Through the grape boycott and other boycotts in the 1960s and ’70s, the United Farm Workers first began "giving young people eager to help farm workers a direct path towards doing so," author Randy Shaw recently wrote. "Until Occupy, potential new activists seeking to address the big picture issues of democracy and inequality were unclear where to go or how to get involved." That changed with the Occupy Wall Street movement that has spread like wildfire across America and around the world, advocating for fundamental change in an economic system that benefits the 1 percent over the 99 percent.

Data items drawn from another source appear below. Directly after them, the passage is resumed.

Streptomycin biosynthesis - Clostridium acetobutylicum DSM 1731
KEGG pathway cae00521
Organism: Clostridium acetobutylicum DSM 1731 (Prokaryotes > Bacteria > Clostridia > Clostridium)
Class: Metabolism > Biosynthesis of other secondary metabolites

[dTDP-L-Rha biosynthesis, Glc-1P => dTDP-L-Rha (module M00793, complete in this genome)]
1. D-Glucose 1-phosphate => dTDP-glucose. dTTP + D-Glucose 1-phosphate <=> Diphosphate + dTDP-glucose (R02328, EC 2.7.7.24). Catalysed by glucose-1-phosphate thymidylyltransferase: rmlA (SMB_G2367).
2. dTDP-glucose => dTDP-4-oxo-6-deoxy-D-glucose. dTDP-glucose <=> dTDP-4-oxo-6-deoxy-D-glucose + H2O (R06513, EC 4.2.1.46). Catalysed by dTDP-glucose 4,6-dehydratase: rfbB (SMB_G2366).
3. dTDP-4-oxo-6-deoxy-D-glucose <=> dTDP-4-dehydro-beta-L-rhamnose (R06514, EC 5.1.3.13). Catalysed by dTDP-4-dehydrorhamnose 3,5-epimerase: rmlC (SMB_G2365).
4. dTDP-4-dehydro-beta-L-rhamnose => dTDP-L-rhamnose. dTDP-L-rhamnose + NADP+ <=> dTDP-4-dehydro-beta-L-rhamnose + NADPH + H+ (R02777, EC 1.1.1.133). Catalysed by dTDP-4-dehydrorhamnose reductase: spsK (SMB_G2349), SMB_P120.

[Further reactions]
  D-Glucose 1-phosphate <=> D-Glucose 6-phosphate (R08639, EC 5.4.2.2). Catalysed by phosphoglucomutase: SMB_G2371.
  D-Glucose => D-Glucose 6-phosphate. ATP + D-Glucose <=> ADP + D-Glucose 6-phosphate (R00299, EC 2.7.1.2). Catalysed by glucokinase: glcK (SMB_G2648).

[Modules complete in this genome]
  dTDP-L-Rha biosynthesis, Glc-1P => dTDP-L-Rha (M00793)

Among the activists at Occupy L.A., camping out downtown on the grounds of City Hall, are former UFW organizer Mario Brito, who is helping coordinate efforts there. My son, Arthur Rodriguez, 27, has been involved for most of the last four weeks when he isn’t in college, organizing trash disposal in an environmentally sustainable zero-waste manner and arranging workshops for occupiers on environmental, labor and economic issues, among others. Cesar Chavez’s grand nephew, Mateo Chavez, and his bride, Latrina Rhinehart, planned their Oct. 21 wedding outside Oakland City Hall where Occupy Oakland was camped out. They stuck to their plans, with the occupiers as witnesses. Given his family history, "It’s really fitting," Mateo said, "having Occupy in the background of my wedding pictures."
Cesar Chavez once said, "We don’t need perfect political systems; we need perfect participation." In the tradition of the past and present farm worker movement, the activism inspired by the Occupy movement affirms this basic tenet of participatory democracy.